Simulate realistic forest stand patterns using simulated annealing optimization to match empirical targets from field data.
EmpericalPatternR generates synthetic forest stands that match observed ecological patterns. Using simulated annealing, the package optimizes tree locations, sizes, and species to simultaneously match multiple targets including stand density, species composition, size distributions, canopy cover, fuel loads, and spatial patterns.
Perfect for:
- Fire behavior modeling - Generate stands with realistic fuel structures
- Restoration planning - Create target stand conditions
- Research - Explore how stand structure affects ecological processes
- Teaching - Demonstrate pattern-based ecology
- Pre-built configurations for common forest types (pinyon-juniper, ponderosa pine)

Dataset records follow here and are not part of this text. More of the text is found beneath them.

Ribosome 50S subunit in Shinella HZN7

Genome GCF_001652565.1 (Alphaproteobacteria); 33 of 33 orthologous groups present.

- RplA, Ribosomal protein L1 (COG0081): shn_RS07435 (WP_064329843.1, 230 aa)
- RplB, Ribosomal protein L2 (COG0090): shn_RS07520 (WP_064329855.1, 278 aa)
- RplC, Ribosomal protein L3 (COG0087): shn_RS07505 (WP_024270438.1, 227 aa)
- RplD, Ribosomal protein L4 (COG0088): shn_RS07510 (WP_064329853.1, 206 aa)
- RplE, Ribosomal protein L5 (COG0094): shn_RS07565 (WP_064329858.1, 185 aa)
- RplF, Ribosomal protein L6P/L9E (COG0097): shn_RS07580 (WP_064329861.1, 177 aa)
- RplI, Ribosomal protein L9 (COG0359): shn_RS06290 (WP_064329644.1, 191 aa)
- RplJ, Ribosomal protein L10 (COG0244): shn_RS07440 (WP_064329844.1, 172 aa)
- RplK, Ribosomal protein L11 (COG0080): shn_RS07430 (WP_064329842.1, 143 aa)
- RplL, Ribosomal protein L7/L12 (COG0222): shn_RS07445 (WP_064329845.1, 125 aa)
- RplM, Ribosomal protein L13 (COG0102): shn_RS06785 (WP_064329732.1, 154 aa)
- RplN, Ribosomal protein L14 (COG0093): shn_RS07555 (WP_018328276.1, 122 aa)
- RplO, Ribosomal protein L15 (COG0200): shn_RS07600 (WP_064329864.1, 159 aa)
- RplP, Ribosomal protein L16/L10AE (COG0197): shn_RS07540 (WP_024270440.1, 137 aa)
- RplQ, Ribosomal protein L17 (COG0203): shn_RS07630 (WP_023517174.1, 141 aa)
- RplR, Ribosomal protein L18 (COG0256): shn_RS07585 (WP_064329862.1, 120 aa)
- RplS, Ribosomal protein L19 (COG0335): shn_RS18825 (WP_064331782.1, 172 aa)
- RplT, Ribosomal protein L20 (COG0292): shn_RS21505 (WP_064332218.1, 134 aa)
- RplU, Ribosomal protein L21 (COG0261): shn_RS19685 (WP_064331927.1, 123 aa)
- RplV, Ribosomal protein L22 (COG0091): shn_RS07530 (WP_023514179.1, 129 aa)
- RplW, Ribosomal protein L23 (COG0089): shn_RS07515 (WP_064329854.1, 97 aa)
- RplX, Ribosomal protein L24 (COG0198): shn_RS07560 (WP_064329857.1, 103 aa)
- RplY, Ribosomal protein L25 (general stress protein Ctc) (COG1825): shn_RS12920 (WP_064330761.1, 202 aa)
- RpmA, Ribosomal protein L27 (COG0211): shn_RS07455 (WP_064329847.1, 1403 aa), shn_RS19690 (WP_064331928.1, 89 aa)
- RpmB, Ribosomal protein L28 (COG0227): shn_RS17670 (WP_064331573.1, 96 aa)
- RpmC, Ribosomal protein L29 (COG0255): shn_RS07545 (WP_024270441.1, 66 aa)
- RpmD, Ribosomal protein L30/L7E (COG1841): shn_RS07595 (WP_064329863.1, 67 aa)
- RpmE, Ribosomal protein L31 (COG0254): shn_RS15160 (WP_023516320.1, 73 aa)
- RpmF, Ribosomal protein L32 (COG0333): shn_RS19340 (WP_064331868.1, 61 aa)
- RpmG, Ribosomal protein L33 (COG0267): shn_RS07165 (WP_034795357.1, 55 aa)
- RpmH, Ribosomal protein L34 (COG0230): shn_RS34820 (WP_037405882.1, 45 aa)
- RpmI, Ribosomal protein L35 (COG0291): shn_RS21500 (WP_024270153.1, 67 aa)
- RpmJ, Ribosomal protein L36 (COG0257): shn_RS15225 (WP_024271182.1, 41 aa)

- Pattern matching to empirical field data (Huffman et al. 2009)
- Flexible allometry with species-specific equations (Reese, Miller)
- Fast C++ engine with OpenMP parallelization (50-300× speedup)

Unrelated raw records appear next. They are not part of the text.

Ribosome 50S subunit in Methylacidimicrobium AP8

Genome GCF_903064525.1 (Verrucomicrobiota); 32 of 33 orthologous groups present.

- RplA, Ribosomal protein L1 (COG0081): MTHMO_RS03215 (WP_202213501.1, 233 aa)
- RplB, Ribosomal protein L2 (COG0090): MTHMO_RS06775 (WP_202214103.1, 282 aa)
- RplC, Ribosomal protein L3 (COG0087): MTHMO_RS06790 (WP_202214106.1, 234 aa)
- RplD, Ribosomal protein L4 (COG0088): MTHMO_RS06785 (WP_202214105.1, 207 aa)
- RplE, Ribosomal protein L5 (COG0094): MTHMO_RS06730 (WP_202214096.1, 192 aa)
- RplF, Ribosomal protein L6P/L9E (COG0097): MTHMO_RS06715 (WP_202214093.1, 180 aa)
- RplI, Ribosomal protein L9 (COG0359): MTHMO_RS04940 (WP_202213792.1, 192 aa)
- RplJ, Ribosomal protein L10 (COG0244): MTHMO_RS03220 (WP_202213502.1, 175 aa)
- RplK, Ribosomal protein L11 (COG0080): MTHMO_RS03210 (WP_202213500.1, 141 aa)
- RplL, Ribosomal protein L7/L12 (COG0222): MTHMO_RS03225 (WP_202213503.1, 131 aa)
- RplM, Ribosomal protein L13 (COG0102): MTHMO_RS10670 (WP_237394907.1, 154 aa)
- RplN, Ribosomal protein L14 (COG0093): MTHMO_RS06740 (WP_202214098.1, 121 aa)
- RplO, Ribosomal protein L15 (COG0200): MTHMO_RS06700 (WP_202214091.1, 147 aa)
- RplP, Ribosomal protein L16/L10AE (COG0197): MTHMO_RS06755 (WP_202214100.1, 141 aa)
- RplQ, Ribosomal protein L17 (COG0203): MTHMO_RS06385 (WP_202214044.1, 139 aa)
- RplR, Ribosomal protein L18 (COG0256): MTHMO_RS06710 (WP_202214092.1, 117 aa)
- RplS, Ribosomal protein L19 (COG0335): MTHMO_RS08120 (WP_202214326.1, 112 aa)
- RplT, Ribosomal protein L20 (COG0292): MTHMO_RS09280 (WP_202214523.1, 125 aa)
- RplU, Ribosomal protein L21 (COG0261): MTHMO_RS08090 (WP_202214321.1, 109 aa)
- RplV, Ribosomal protein L22 (COG0091): MTHMO_RS06765 (WP_202214873.1, 113 aa)
- RplW, Ribosomal protein L23 (COG0089): MTHMO_RS06780 (WP_202214104.1, 95 aa)
- RplX, Ribosomal protein L24 (COG0198): MTHMO_RS06735 (WP_202214097.1, 108 aa)
- RplY, Ribosomal protein L25 (general stress protein Ctc) (COG1825): MTHMO_RS04960 (WP_202213796.1, 218 aa)
- RpmA, Ribosomal protein L27 (COG0211): MTHMO_RS08095 (WP_202214322.1, 84 aa)
- RpmB, Ribosomal protein L28 (COG0227): MTHMO_RS07745 (WP_202214262.1, 88 aa)
- RpmC, Ribosomal protein L29 (COG0255): MTHMO_RS06750 (WP_202214099.1, 83 aa)
- RpmE, Ribosomal protein L31 (COG0254): MTHMO_RS02895 (WP_202213447.1, 83 aa)
- RpmF, Ribosomal protein L32 (COG0333): MTHMO_RS05285 (WP_202213851.1, 61 aa)
- RpmG, Ribosomal protein L33 (COG0267): MTHMO_RS03145 (WP_202213491.1, 55 aa)
- RpmH, Ribosomal protein L34 (COG0230): MTHMO_RS02465 (WP_202213378.1, 57 aa)
- RpmI, Ribosomal protein L35 (COG0291): MTHMO_RS09285 (WP_202214524.1, 69 aa)
- RpmJ, Ribosomal protein L36 (COG0257): MTHMO_RS06410 (WP_202214049.1, 38 aa)
Not found in this genome: RpmD (COG1841)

- Canopy fuel load optimization for fire behavior
- Nurse tree effects for facilitation patterns
- Comprehensive analysis with automated reports and visualizations
- Fully tested with 62 unit tests covering all major functions
Install from GitHub:
# Install devtools if needed
install.packages("devtools")
# Install EmpericalPatternR
devtools::install_github("yourusername/EmpericalPatternR")Use a pre-built configuration:
library(EmpericalPatternR)
# Get pre-built pinyon-juniper configuration (Huffman et al. 2009)
config <- pj_huffman_2009(
density_ha = 927,
cfl = 1.10,
canopy_cover = 0.40,
max_iterations = 10000
)
# Run simulation
set.seed(123)
result <- simulate_stand(
targets = config$targets,
weights = config$weights,
plot_size = config$simulation$plot_size,
max_iterations = config$simulation$max_iterations,
use_nurse_effect = TRUE,
mortality_prop = 0.10
)
# Comprehensive analysis (console output + CSV files + PDF plots)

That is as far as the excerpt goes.